GPX1 (105730287): glutathione peroxidase [K00432; EC 1.11.1.9]
PIK3C3 (105709033): (RefSeq) phosphatidylinositol 3-kinase catalytic subunit type 3 isoform X1 [K00914; EC 2.7.1.137]
APAF1 (105728869): apoptotic protease-activating factor [K02084]
ATP8 (13230270): F-type H+-transporting ATPase subunit 8 [K02125]
ATP6 (13230271): F-type H+-transporting ATPase subunit a [K02126]
ATP5PB (105727937): F-type H+-transporting ATPase subunit b [K02127]
105727537: LOW QUALITY PROTEIN: ATP synthase F(0) complex subunit C1, mitochondrial-like [K02128]
ATP5MC3 (105730600): ATP synthase F(0) complex subunit C3, mitochondrial [K02128]
ATP5PF (105732668): F-type H+-transporting ATPase subunit 6 [K02131]
ATP5F1A (105708988): F-type H+-transporting ATPase subunit alpha [K02132]
ATP5F1B (105715964): F-type H+-transporting ATPase subunit beta [K02133; EC 7.1.2.2]
ATP5F1D (105705963): F-type H+-transporting ATPase subunit delta [K02134]
ATP5F1E (105727569): F-type H+-transporting ATPase subunit epsilon [K02135]
ATP5F1C (105710878): F-type H+-transporting ATPase subunit gamma [K02136]
ATP5PO (105712818): F-type H+-transporting ATPase subunit O [K02137]
ATP5PD (105718138): ATP synthase subunit d, mitochondrial [K02138]
135276359: ATP synthase subunit d, mitochondrial-like [K02138]
BAX (105724093): (RefSeq) apoptosis regulator BAX isoform X1 [K02159]
CASP3 (105731015): caspase 3 [K02187; EC 3.4.22.56]
COX1 (13230268): cytochrome c oxidase subunit 1 [K02256; EC 7.1.1.9]
COX3 (13230272): cytochrome c oxidase subunit 3 [K02262]
105706430: cytochrome c oxidase subunit 5b [K02265]
135277983: cytochrome c oxidase subunit 7A2, mitochondrial-like [K02270]
110567955: cytochrome c oxidase subunit 7C, mitochondrial-like [K02272]
110568535: cytochrome c oxidase subunit 7C, mitochondrial-like [K02272]
110568740: cytochrome c oxidase subunit 7C, mitochondrial-like [K02272]
110569136: cytochrome c oxidase subunit 7C, mitochondrial-like [K02272]
PSMA1 (105720232): 20S proteasome subunit alpha 6 [K02725; EC 3.4.25.1]
105728767: 20S proteasome subunit alpha 6 [K02725; EC 3.4.25.1]
PSMA3 (105716437): 20S proteasome subunit alpha 7 [K02727; EC 3.4.25.1]
PSMA4 (105720872): 20S proteasome subunit alpha 3 [K02728; EC 3.4.25.1]
PSMA5 (105727896): 20S proteasome subunit alpha 5 [K02729; EC 3.4.25.1]
105722277: 20S proteasome subunit alpha 1 [K02730; EC 3.4.25.1]
PSMA6 (105728536): 20S proteasome subunit alpha 1 [K02730; EC 3.4.25.1]
PSMA7 (105708804): (RefSeq) proteasome subunit alpha type-7 [K02731; EC 3.4.25.1]
105710935: proteasome subunit alpha type-7-like [K02731; EC 3.4.25.1]
PSMA8 (105713475): (RefSeq) proteasome subunit alpha-type 8 isoform X1 [K02731; EC 3.4.25.1]
PSMB1 (105726457): 20S proteasome subunit beta 6 [K02732; EC 3.4.25.1]
PSMB2 (105708476): 20S proteasome subunit beta 4 [K02734; EC 3.4.25.1]
110569266: 20S proteasome subunit beta 4 [K02734; EC 3.4.25.1]
PSMB3 (105717004): 20S proteasome subunit beta 3 [K02735; EC 3.4.25.1]
PSMB4 (105724175): 20S proteasome subunit beta 7 [K02736; EC 3.4.25.1]
PSMB5 (105727123): 20S proteasome subunit beta 5 [K02737; EC 3.4.25.1]
135270152: 20S proteasome subunit beta 5 [K02737; EC 3.4.25.1]
PSMB6 (105722842): 20S proteasome subunit beta 1 [K02738; EC 3.4.25.1]
PSMB7 (105721216): 20S proteasome subunit beta 2 [K02739; EC 3.4.25.1]
POLR2A (105720793): DNA-directed RNA polymerase II subunit RPB1 [K03006; EC 2.7.7.6]
POLR2J (105714883): DNA-directed RNA polymerase II subunit RPB11 [K03008]
POLR2B (105709241): DNA-directed RNA polymerase II subunit RPB2 [K03010; EC 2.7.7.6]
POLR2C (105714031): DNA-directed RNA polymerase II subunit RPB3 [K03011]
POLR2D (105724004): DNA-directed RNA polymerase II subunit RPB4 [K03012]
POLR2E (105706073): DNA-directed RNA polymerases I, II, and III subunit RPABC1 [K03013]
POLR2F (105721782): DNA-directed RNA polymerases I, II, and III subunit RPABC2 [K03014]
POLR2G (105718658): DNA-directed RNA polymerase II subunit RPB7 [K03015]
POLR2H (105720824): DNA-directed RNA polymerases I, II, and III subunit RPABC3 [K03016]
POLR2I (105706873): DNA-directed RNA polymerase II subunit RPB9 [K03017]
PSMD2 (105720775): 26S proteasome regulatory subunit N1 [K03028]
PSMD4 (135272278): 26S proteasome regulatory subunit N10 [K03029]
PSMD14 (105708870): 26S proteasome regulatory subunit N11 [K03030]
PSMD8 (105706081): 26S proteasome regulatory subunit N12 [K03031]
PSMD1 (105704733): 26S proteasome regulatory subunit N2 [K03032]
PSMD3 (105717035): 26S proteasome regulatory subunit N3 [K03033]
PSMD12 (105718215): 26S proteasome regulatory subunit N5 [K03035]
PSMD11 (105715063): 26S proteasome regulatory subunit N6 [K03036]
PSMD6 (105728969): 26S proteasome regulatory subunit N7 [K03037]
PSMD7 (105706857): 26S proteasome regulatory subunit N8 [K03038]
PSMD13 (105719839): 26S proteasome regulatory subunit N9 [K03039]
PSMC2 (105720169): 26S proteasome regulatory subunit T1 [K03061]
PSMC4 (105723409): 26S proteasome regulatory subunit T3 [K03063]
PSMC6 (105716417): 26S proteasome regulatory subunit T4 [K03064]
PSMC3 (105717351): 26S proteasome regulatory subunit T5 [K03065]
PSMC5 (105711219): 26S proteasome regulatory subunit T6 [K03066]
TBPL2 (105716454): transcription initiation factor TFIID TATA-box-binding protein [K03120]
TBP (105726456): transcription initiation factor TFIID TATA-box-binding protein [K03120]
TBPL1 (105732399): transcription initiation factor TFIID TATA-box-binding protein [K03120]
105707569: transcription initiation factor TFIID subunit 4 [K03129]
TAF4 (105708803): transcription initiation factor TFIID subunit 4 [K03129]
TAF4B (105713517): transcription initiation factor TFIID subunit 4 [K03129]
TRAF2 (105712159): TNF receptor-associated factor 2 [K03173; EC 2.3.2.27]
ND1 (13230279): NADH-ubiquinone oxidoreductase chain 1 [K03878; EC 7.1.1.2]
ND2 (13230267): NADH-ubiquinone oxidoreductase chain 2 [K03879; EC 7.1.1.2]
ND3 (13230273): NADH-ubiquinone oxidoreductase chain 3 [K03880; EC 7.1.1.2]
ND4 (13230275): NADH-ubiquinone oxidoreductase chain 4 [K03881; EC 7.1.1.2]
ND4L (13230274): NADH-ubiquinone oxidoreductase chain 4L [K03882; EC 7.1.1.2]
ND5 (13230276): NADH-ubiquinone oxidoreductase chain 5 [K03883; EC 7.1.1.2]
ND6 (13230277): NADH-ubiquinone oxidoreductase chain 6 [K03884; EC 7.1.1.2]
NDUFS1 (105712845): NADH dehydrogenase (ubiquinone) Fe-S protein 1 [K03934; EC 7.1.1.2]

☆ ☆ ☆

Problem: Every entry shown above should be written out again without a single difference.

Task result:
GPX1 (105730287): glutathione peroxidase [K00432; EC 1.11.1.9]
PIK3C3 (105709033): (RefSeq) phosphatidylinositol 3-kinase catalytic subunit type 3 isoform X1 [K00914; EC 2.7.1.137]
APAF1 (105728869): apoptotic protease-activating factor [K02084]
ATP8 (13230270): F-type H+-transporting ATPase subunit 8 [K02125]
ATP6 (13230271): F-type H+-transporting ATPase subunit a [K02126]
ATP5PB (105727937): F-type H+-transporting ATPase subunit b [K02127]
105727537: LOW QUALITY PROTEIN: ATP synthase F(0) complex subunit C1, mitochondrial-like [K02128]
ATP5MC3 (105730600): ATP synthase F(0) complex subunit C3, mitochondrial [K02128]
ATP5PF (105732668): F-type H+-transporting ATPase subunit 6 [K02131]
ATP5F1A (105708988): F-type H+-transporting ATPase subunit alpha [K02132]
ATP5F1B (105715964): F-type H+-transporting ATPase subunit beta [K02133; EC 7.1.2.2]
ATP5F1D (105705963): F-type H+-transporting ATPase subunit delta [K02134]
ATP5F1E (105727569): F-type H+-transporting ATPase subunit epsilon [K02135]
ATP5F1C (105710878): F-type H+-transporting ATPase subunit gamma [K02136]
ATP5PO (105712818): F-type H+-transporting ATPase subunit O [K02137]
ATP5PD (105718138): ATP synthase subunit d, mitochondrial [K02138]
135276359: ATP synthase subunit d, mitochondrial-like [K02138]
BAX (105724093): (RefSeq) apoptosis regulator BAX isoform X1 [K02159]
CASP3 (105731015): caspase 3 [K02187; EC 3.4.22.56]
COX1 (13230268): cytochrome c oxidase subunit 1 [K02256; EC 7.1.1.9]
COX3 (13230272): cytochrome c oxidase subunit 3 [K02262]
105706430: cytochrome c oxidase subunit 5b [K02265]
135277983: cytochrome c oxidase subunit 7A2, mitochondrial-like [K02270]
110567955: cytochrome c oxidase subunit 7C, mitochondrial-like [K02272]
110568535: cytochrome c oxidase subunit 7C, mitochondrial-like [K02272]
110568740: cytochrome c oxidase subunit 7C, mitochondrial-like [K02272]
110569136: cytochrome c oxidase subunit 7C, mitochondrial-like [K02272]
PSMA1 (105720232): 20S proteasome subunit alpha 6 [K02725; EC 3.4.25.1]
105728767: 20S proteasome subunit alpha 6 [K02725; EC 3.4.25.1]
PSMA3 (105716437): 20S proteasome subunit alpha 7 [K02727; EC 3.4.25.1]
PSMA4 (105720872): 20S proteasome subunit alpha 3 [K02728; EC 3.4.25.1]
PSMA5 (105727896): 20S proteasome subunit alpha 5 [K02729; EC 3.4.25.1]
105722277: 20S proteasome subunit alpha 1 [K02730; EC 3.4.25.1]
PSMA6 (105728536): 20S proteasome subunit alpha 1 [K02730; EC 3.4.25.1]
PSMA7 (105708804): (RefSeq) proteasome subunit alpha type-7 [K02731; EC 3.4.25.1]
105710935: proteasome subunit alpha type-7-like [K02731; EC 3.4.25.1]
PSMA8 (105713475): (RefSeq) proteasome subunit alpha-type 8 isoform X1 [K02731; EC 3.4.25.1]
PSMB1 (105726457): 20S proteasome subunit beta 6 [K02732; EC 3.4.25.1]
PSMB2 (105708476): 20S proteasome subunit beta 4 [K02734; EC 3.4.25.1]
110569266: 20S proteasome subunit beta 4 [K02734; EC 3.4.25.1]
PSMB3 (105717004): 20S proteasome subunit beta 3 [K02735; EC 3.4.25.1]
PSMB4 (105724175): 20S proteasome subunit beta 7 [K02736; EC 3.4.25.1]
PSMB5 (105727123): 20S proteasome subunit beta 5 [K02737; EC 3.4.25.1]
135270152: 20S proteasome subunit beta 5 [K02737; EC 3.4.25.1]
PSMB6 (105722842): 20S proteasome subunit beta 1 [K02738; EC 3.4.25.1]
PSMB7 (105721216): 20S proteasome subunit beta 2 [K02739; EC 3.4.25.1]
POLR2A (105720793): DNA-directed RNA polymerase II subunit RPB1 [K03006; EC 2.7.7.6]
POLR2J (105714883): DNA-directed RNA polymerase II subunit RPB11 [K03008]
POLR2B (105709241): DNA-directed RNA polymerase II subunit RPB2 [K03010; EC 2.7.7.6]
POLR2C (105714031): DNA-directed RNA polymerase II subunit RPB3 [K03011]
POLR2D (105724004): DNA-directed RNA polymerase II subunit RPB4 [K03012]
POLR2E (105706073): DNA-directed RNA polymerases I, II, and III subunit RPABC1 [K03013]
POLR2F (105721782): DNA-directed RNA polymerases I, II, and III subunit RPABC2 [K03014]
POLR2G (105718658): DNA-directed RNA polymerase II subunit RPB7 [K03015]
POLR2H (105720824): DNA-directed RNA polymerases I, II, and III subunit RPABC3 [K03016]
POLR2I (105706873): DNA-directed RNA polymerase II subunit RPB9 [K03017]
PSMD2 (105720775): 26S proteasome regulatory subunit N1 [K03028]
PSMD4 (135272278): 26S proteasome regulatory subunit N10 [K03029]
PSMD14 (105708870): 26S proteasome regulatory subunit N11 [K03030]
PSMD8 (105706081): 26S proteasome regulatory subunit N12 [K03031]
PSMD1 (105704733): 26S proteasome regulatory subunit N2 [K03032]
PSMD3 (105717035): 26S proteasome regulatory subunit N3 [K03033]
PSMD12 (105718215): 26S proteasome regulatory subunit N5 [K03035]
PSMD11 (105715063): 26S proteasome regulatory subunit N6 [K03036]
PSMD6 (105728969): 26S proteasome regulatory subunit N7 [K03037]
PSMD7 (105706857): 26S proteasome regulatory subunit N8 [K03038]
PSMD13 (105719839): 26S proteasome regulatory subunit N9 [K03039]
PSMC2 (105720169): 26S proteasome regulatory subunit T1 [K03061]
PSMC4 (105723409): 26S proteasome regulatory subunit T3 [K03063]
PSMC6 (105716417): 26S proteasome regulatory subunit T4 [K03064]
PSMC3 (105717351): 26S proteasome regulatory subunit T5 [K03065]
PSMC5 (105711219): 26S proteasome regulatory subunit T6 [K03066]
TBPL2 (105716454): transcription initiation factor TFIID TATA-box-binding protein [K03120]
TBP (105726456): transcription initiation factor TFIID TATA-box-binding protein [K03120]
TBPL1 (105732399): transcription initiation factor TFIID TATA-box-binding protein [K03120]
105707569: transcription initiation factor TFIID subunit 4 [K03129]
TAF4 (105708803): transcription initiation factor TFIID subunit 4 [K03129]
TAF4B (105713517): transcription initiation factor TFIID subunit 4 [K03129]
TRAF2 (105712159): TNF receptor-associated factor 2 [K03173; EC 2.3.2.27]
ND1 (13230279): NADH-ubiquinone oxidoreductase chain 1 [K03878; EC 7.1.1.2]
ND2 (13230267): NADH-ubiquinone oxidoreductase chain 2 [K03879; EC 7.1.1.2]
ND3 (13230273): NADH-ubiquinone oxidoreductase chain 3 [K03880; EC 7.1.1.2]
ND4 (13230275): NADH-ubiquinone oxidoreductase chain 4 [K03881; EC 7.1.1.2]
ND4L (13230274): NADH-ubiquinone oxidoreductase chain 4L [K03882; EC 7.1.1.2]
ND5 (13230276): NADH-ubiquinone oxidoreductase chain 5 [K03883; EC 7.1.1.2]
ND6 (13230277): NADH-ubiquinone oxidoreductase chain 6 [K03884; EC 7.1.1.2]
NDUFS1 (105712845): NADH dehydrogenase (ubiquinone) Fe-S protein 1 [K03934; EC 7.1.1.2]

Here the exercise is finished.